In the midst of the fo'castle argument, Captain Bonnet sent for Jack Cockrell and told him:
"You are to keep out of harm's way, my young gamecock. I have undertaken to deliver you to your esteemed uncle with arms and legs intact, and your head on your shoulders."
"But I am lusty enough to poke about with a pike or serve at a gun tackle," protested the unhappy Master Cockrell.
"I expect you to obey me," was the stern mandate. "You will have company. This Joe Hawkridge is to stay with you."
"But he is a rare hand in a fight, Captain Bonnet. You should have seen him in the Plymouth Adventure."
"The boy is weak and all unstrung, though he carries it bravely, Jack. And Blackbeard's men would take special pains to kill him as a deserter."
By this humane verdict the two lads were shielded from peril, as far as it lay within Stede Bonnet's power.
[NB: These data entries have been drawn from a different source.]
C4 photosynthetic carbon assimilation cycle, NADP-ME type in Escherichia coli str. K-12 substr. MG1655
Subsystem of iCH360red (marco-corrao/iCH360), a genome-scale metabolic model of Escherichia coli str. K-12 substr. MG1655. It holds 2 reactions.
The model file names no subsystems; reactions are grouped by the subsystem or pathway that their identifiers have in BiGG, VMH, KEGG or MetaCyc.

Boundary reactions, extracellular space, leaves the system: Pyruvate; L-Malate.
[Heparan sulfate degradation (module M00078, complete in this genome)]
1. Heparan sulfate <=> (GlcA)2 (GlcN)1 (GlcNAc)1 (LIdoA)1 (S)4. Heparan sulfate + H2O <=> Heparan sulfate + G13034 (R07811, EC 3.2.1.166). Catalysed by heparanase: 5503802, 5514619.
2. (GlcA)2 (GlcN)1 (GlcNAc)1 (LIdoA)1 (S)4 <=> (GlcA)2 (GlcN)1 (GlcNAc)1 (LIdoA)1 (S)3. G13034 + H2O <=> G13035 + Sulfate (R07812, EC 3.1.6.13). Catalysed by iduronate 2-sulfatase: 5506756.
3. (GlcA)2 (GlcN)1 (GlcNAc)1 (LIdoA)1 (S)3 <=> (GlcA)2 (GlcN)1 (GlcNAc)1 (S)3. G13035 + H2O <=> G13036 + L-Iduronic acid (R07813, EC 3.2.1.76). Catalysed by L-iduronidase: 5516889.
4. (GlcA)2 (GlcN)1 (GlcNAc)1 (S)3 <=> (GlcA)2 (GlcN)1 (GlcNAc)1 (S)2. G13036 + H2O <=> G13037 + Sulfate (R07814, EC 3.10.1.1). Catalysed by N-sulfoglucosamine sulfohydrolase: 5506258.
5. (GlcA)2 (GlcN)1 (GlcNAc)1 (S)2 <=> (GlcA)2 (GlcNAc)2 (S)2. Acetyl-CoA + G13037 <=> CoA + G13038 (R07815, EC 2.3.1.78). Catalysed by heparan-alpha-glucosaminide N-acetyltransferase: 5519326, 5519327.
6. (GlcA)2 (GlcNAc)2 (S)2 <=> (GlcA)2 (GlcNAc)1 (S)2. G13038 + H2O <=> G13039 + N-Acetyl-D-glucosamine (R07816, EC 3.2.1.50). Catalysed by alpha-N-acetylglucosaminidase: 5518587.
7. (GlcA)2 (GlcNAc)1 (S)2 <=> (GlcA)2 (GlcNAc)1 (S)1. Reaction R07817. No gene of this genome is placed on this step.
8. (GlcA)2 (GlcNAc)1 (S)1 <=> (GlcA)1 (GlcNAc)1 (S)1. G13040 + H2O <=> G09660 + D-Glucuronate (R07818, EC 3.2.1.31). Catalysed by beta-glucuronidase: 5511544, 5516549.
9. (GlcA)1 (GlcNAc)1 (S)1 <=> (GlcA)1 (GlcNAc)1. G09660 + H2O <=> G02632 + Sulfate (R07819, EC 3.1.6.14). Catalysed by N-acetylglucosamine-6-sulfatase: 5521987.

[beta-Oxidation, peroxisome, VLCFA (module M00861, complete in this genome)]
1. (6Z,9Z,12Z,15Z,18Z,21Z)-Tetracosahexaenoyl-CoA => (2E,6Z,9Z,12Z,15Z,18Z,21Z)-Tetracosaheptaenoyl-CoA. (6Z,9Z,12Z,15Z,18Z,21Z)-Tetracosahexaenoyl-CoA + Oxygen <=> (2E,6Z,9Z,12Z,15Z,18Z,21Z)-Tetracosaheptaenoyl-CoA + Hydrogen peroxide (R07934, EC 1.3.3.6). Catalysed by acyl-CoA oxidase: 5503998, 5507723, 5508141, 5519858, 5525244.
2. (2E,6Z,9Z,12Z,15Z,18Z,21Z)-Tetracosaheptaenoyl-CoA => (3R,6Z,9Z,12Z,15Z,18Z,21Z)-3-Hydroxytetracosahexaenoyl-CoA. (3R,6Z,9Z,12Z,15Z,18Z,21Z)-3-Hydroxytetracosahexaenoyl-CoA <=> (2E,6Z,9Z,12Z,15Z,18Z,21Z)-Tetracosaheptaenoyl-CoA + H2O (R07935, EC 4.2.1.119). Catalysed by (3R)-3-hydroxyacyl-CoA dehydrogenase / 3a,7a,12a-trihydroxy-5b-cholest-24-enoyl-CoA hydratase / enoyl-CoA hydratase 2: 5504006.
3. (3R,6Z,9Z,12Z,15Z,18Z,21Z)-3-Hydroxytetracosahexaenoyl-CoA => (6Z,9Z,12Z,15Z,18Z,21Z)-3-Oxotetracosahexaenoyl-CoA. (3R,6Z,9Z,12Z,15Z,18Z,21Z)-3-Hydroxytetracosahexaenoyl-CoA + NAD+ <=> (6Z,9Z,12Z,15Z,18Z,21Z)-3-Oxotetracosahexaenoyl-CoA + NADH + H+ (R07936, EC 1.1.1.-). Catalysed by (3R)-3-hydroxyacyl-CoA dehydrogenase / 3a,7a,12a-trihydroxy-5b-cholest-24-enoyl-CoA hydratase / enoyl-CoA hydratase 2: 5504006.
4. (6Z,9Z,12Z,15Z,18Z,21Z)-3-Oxotetracosahexaenoyl-CoA => (4Z,7Z,10Z,13Z,16Z,19Z)-Docosahexaenoyl-CoA. (4Z,7Z,10Z,13Z,16Z,19Z)-Docosahexaenoyl-CoA + Acetyl-CoA <=> CoA + (6Z,9Z,12Z,15Z,18Z,21Z)-3-Oxotetracosahexaenoyl-CoA (R07937, EC 2.3.1.176). Catalysed by sterol carrier protein 2: 5504461, 5512272.
5. New starting compound: (6Z,9Z,12Z,15Z,18Z)-Tetracosapentaenoyl-CoA => (2E,6Z,9Z,12Z,15Z,18Z)-Tetracosahexaenoyl-CoA. (6Z,9Z,12Z,15Z,18Z)-Tetracosapentaenoyl-CoA + Oxygen <=> (2E,6Z,9Z,12Z,15Z,18Z)-Tetracosahexaenoyl-CoA + Hydrogen peroxide (R07950, EC 1.3.3.6). Catalysed by acyl-CoA oxidase: 5503998, 5507723, 5508141, 5519858, 5525244.
6. (2E,6Z,9Z,12Z,15Z,18Z)-Tetracosahexaenoyl-CoA => (3R,6Z,9Z,12Z,15Z,18Z)-3-Hydroxytetracosapentaenoyl-CoA. (3R,6Z,9Z,12Z,15Z,18Z)-3-Hydroxytetracosapentaenoyl-CoA <=> (2E,6Z,9Z,12Z,15Z,18Z)-Tetracosahexaenoyl-CoA + H2O (R07951, EC 4.2.1.119). Catalysed by (3R)-3-hydroxyacyl-CoA dehydrogenase / 3a,7a,12a-trihydroxy-5b-cholest-24-enoyl-CoA hydratase / enoyl-CoA hydratase 2: 5504006.
7. (3R,6Z,9Z,12Z,15Z,18Z)-3-Hydroxytetracosapentaenoyl-CoA => (6Z,9Z,12Z,15Z,18Z)-3-Oxotetracosapentaenoyl-CoA. (3R,6Z,9Z,12Z,15Z,18Z)-3-Hydroxytetracosapentaenoyl-CoA + NAD+ <=> (6Z,9Z,12Z,15Z,18Z)-3-Oxotetracosapentaenoyl-CoA + NADH + H+ (R07952, EC 1.1.1.-). Catalysed by (3R)-3-hydroxyacyl-CoA dehydrogenase / 3a,7a,12a-trihydroxy-5b-cholest-24-enoyl-CoA hydratase / enoyl-CoA hydratase 2: 5504006.
8. (6Z,9Z,12Z,15Z,18Z)-3-Oxotetracosapentaenoyl-CoA => (4Z,7Z,10Z,13Z,16Z)-Docosapentaenoyl-CoA. (4Z,7Z,10Z,13Z,16Z)-Docosapentaenoyl-CoA + Acetyl-CoA <=> CoA + (6Z,9Z,12Z,15Z,18Z)-3-Oxotetracosapentaenoyl-CoA (R07953, EC 2.3.1.176). Catalysed by sterol carrier protein 2: 5504461, 5512272.

[NAD biosynthesis, tryptophan => quinolinate => NAD (module M00912, complete in this genome)]
1. L-Tryptophan <=> L-Formylkynurenine. L-Tryptophan + Oxygen <=> L-Formylkynurenine (R00678, EC 1.13.11.11, 1.13.11.52). Catalysed by tryptophan 2,3-dioxygenase: 5521889; indoleamine 2,3-dioxygenase: 5509616.
2. L-Formylkynurenine <=> L-Kynurenine. L-Formylkynurenine + H2O <=> Formate + L-Kynurenine (R01959, EC 3.5.1.9). Catalysed by arylformamidase: 5515384.
3. L-Kynurenine <=> 3-Hydroxy-L-kynurenine. L-Kynurenine + Oxygen + NADPH + H+ <=> 3-Hydroxy-L-kynurenine + NADP+ + H2O (R01960, EC 1.14.13.9). Catalysed by kynurenine 3-monooxygenase: 5515907, 5517226, 5517230.
4. 3-Hydroxy-L-kynurenine <=> 3-Hydroxyanthranilate. 3-Hydroxy-L-kynurenine + H2O <=> 3-Hydroxyanthranilate + L-Alanine (R02668, EC 3.7.1.3). Catalysed by kynureninase: 5510175.
5. 3-Hydroxyanthranilate <=> 2-Amino-3-carboxymuconate semialdehyde. 3-Hydroxyanthranilate + Oxygen <=> 2-Amino-3-carboxymuconate semialdehyde (R02665, EC 1.13.11.6). Catalysed by 3-hydroxyanthranilate 3,4-dioxygenase: 5520803.
6. 2-Amino-3-carboxymuconate semialdehyde <=> Quinolinate. Quinolinate + H2O <=> 2-Amino-3-carboxymuconate semialdehyde (R04293). Non-enzymatic.
7. Quinolinate <=> Nicotinate D-ribonucleotide. Nicotinate D-ribonucleotide + Diphosphate + CO2 <=> Quinolinate + 5-Phospho-alpha-D-ribose 1-diphosphate (R03348, EC 2.4.2.19). Catalysed by nicotinate-nucleotide pyrophosphorylase (carboxylating): 5508760.
8. Nicotinate D-ribonucleotide <=> Deamino-NAD+. ATP + Nicotinate D-ribonucleotide <=> Diphosphate + Deamino-NAD+ (R03005, EC 2.7.7.1, 2.7.7.18). Catalysed by nicotinamide mononucleotide adenylyltransferase: 5520991.
9. Deamino-NAD+ <=> NAD+. ATP + Deamino-NAD+ + L-Glutamine + H2O <=> AMP + Diphosphate + NAD+ + L-Glutamate (R00257, EC 6.3.5.1). Catalysed by NAD+ synthase (glutamine-hydrolysing): 5504993.

[Ubiquinone biosynthesis, eukaryotes, 4-hydroxybenzoate + polyprenyl-PP => ubiquinone (module M00128, complete in this genome)]
1. 4-Hydroxybenzoate + all-trans-Polyprenyl diphosphate <=> 4-Hydroxy-3-polyprenylbenzoate. all-trans-Polyprenyl diphosphate + 4-Hydroxybenzoate <=> 4-Hydroxy-3-polyprenylbenzoate + Diphosphate (R05000, EC 2.5.1.39). Catalysed by 4-hydroxybenzoate polyprenyltransferase: 5522016, 5522017.
2. 4-Hydroxy-3-polyprenylbenzoate <=> 3,4-Dihydroxy-5-polyprenylbenzoate. 4-Hydroxy-3-polyprenylbenzoate + 2 Reduced [2Fe-2S] ferredoxin + Oxygen + 2 H+ <=> 3,4-Dihydroxy-5-polyprenylbenzoate + 2 Oxidized [2Fe-2S] ferredoxin + H2O (R08770, EC 1.14.15.45). Catalysed by 4-hydroxy-3-polyprenylbenzoate 5-hydroxylase / 2-methoxy-6-polyprenylphenol 4-hydroxylase: 5515991.
3. 3,4-Dihydroxy-5-polyprenylbenzoate <=> 3-Methoxy-4-hydroxy-5-polyprenylbenzoate. 3,4-Dihydroxy-5-polyprenylbenzoate + S-Adenosyl-L-methionine <=> 3-Methoxy-4-hydroxy-5-polyprenylbenzoate + S-Adenosyl-L-homocysteine (R08771, EC 2.1.1.114). Catalysed by polyprenyldihydroxybenzoate methyltransferase / 3-demethylubiquinol 3-O-methyltransferase: 116604343, 5513769.
4. 3-Methoxy-4-hydroxy-5-polyprenylbenzoate <=> 2-Polyprenyl-6-methoxyphenol. 3-Methoxy-4-hydroxy-5-polyprenylbenzoate <=> 2-Polyprenyl-6-methoxyphenol + CO2 (R08772, EC 4.1.1.130). Catalysed by 4-hydroxy-3-methoxy-5-polyprenylbenzoate decarboxylase: 5506011.
5. 2-Polyprenyl-6-methoxyphenol <=> 2-Methoxy-6-all-trans-polyprenyl-1,4-benzoquinol. 2-Polyprenyl-6-methoxyphenol + 2 Reduced [2Fe-2S] ferredoxin + Oxygen + 2 H+ <=> 2-Methoxy-6-all-trans-polyprenyl-1,4-benzoquinol + 2 Oxidized [2Fe-2S] ferredoxin + H2O (R13426, EC 1.14.15.46). Catalysed by 4-hydroxy-3-polyprenylbenzoate 5-hydroxylase / 2-methoxy-6-polyprenylphenol 4-hydroxylase: 5515991.
6. 2-Methoxy-6-all-trans-polyprenyl-1,4-benzoquinol <=> 5-Methoxy-2-methyl-3-(all-trans-polyprenyl)benzene-1,4-diol. S-Adenosyl-L-methionine + 2-Methoxy-6-all-trans-polyprenyl-1,4-benzoquinol <=> S-Adenosyl-L-homocysteine + 5-Methoxy-2-methyl-3-(all-trans-polyprenyl)benzene-1,4-diol (R09737, EC 2.1.1.201). Catalysed by 2-methoxy-6-polyprenyl-1,4-benzoquinol methylase: 5516595.
7. 5-Methoxy-2-methyl-3-(all-trans-polyprenyl)benzene-1,4-diol => 2-Polyprenyl-3-methyl-6-methoxy-1,4-benzoquinone. Reaction R13456. No gene of this genome is placed on this step.
8. 2-Polyprenyl-3-methyl-6-methoxy-1,4-benzoquinone <=> 2-Polyprenyl-3-methyl-5-hydroxy-6-methoxy-1,4-benzoquinone. 2-Polyprenyl-3-methyl-6-methoxy-1,4-benzoquinone + NADH + Oxygen <=> 2-Polyprenyl-3-methyl-5-hydroxy-6-methoxy-1,4-benzoquinone + NAD+ + H2O (R13408, EC 1.14.13.253). Catalysed by 3-demethoxyubiquinone 3-hydroxylase (NADH): 5516938.
9. 2-Polyprenyl-3-methyl-5-hydroxy-6-methoxy-1,4-benzoquinone <=> Ubiquinone. 2-Polyprenyl-3-methyl-5-hydroxy-6-methoxy-1,4-benzoquinone + S-Adenosyl-L-methionine <=> Ubiquinone + S-Adenosyl-L-homocysteine (R08781, EC 2.1.1.64). Catalysed by polyprenyldihydroxybenzoate methyltransferase / 3-demethylubiquinol 3-O-methyltransferase: 116604343, 5513769.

They should have felt grateful to him but on the contrary it made them quite peevish and they sulked by themselves up in the bow of the ship until it was time to eat again. Then their gnawing appetites persuaded them to forgive their considerate host.
The pirates moved about the deck until far into the night while the sparks flew from cutlass blades pressed to the whirling grindstone. Tubs were filled with hand-grenades and fire-pots, the deck strewn with sand, the magazine opened and powder passed up. Stede Bonnet was careful to see for himself that all things were in order. At such times he was a martinet of a soldier.
Anxiously he watched the weather signs, as did every seasoned sailor on board. It bade fair to be a bright morning with an easterly air and this would carry the brig into the harbor with the minimum danger of stranding if the lead were cast often enough. Joe Hawkridge and Jack Cockrell were of some assistance in explaining the marks and bearings of the channel, and Captain Bonnet consulted them over the chart unrolled upon the cabin table. He had made up his mind to sail the brig in and risk the hazards of shoal water. When he went on deck, Jack thought of a topic as thrilling as this imminent duel between ships and he remarked with joyous excitement:
"Now, Joe, as soon as ever Blackbeard gets his drubbing, we beg a boat and men and gear of Captain Bonnet and go up the creek to fish out the treasure chest and dig in the knoll."
"Hook your fish before you fry 'em," replied the sagacious apprentice-boy. "This scrummage with the Revenge will be no dancin' heel-and-toe. A bigger ship, more guns and men, and a Blackbeard who will fight like a demon when he's cornered. Crazy though he may be, he is the most dangerous pirate afloat."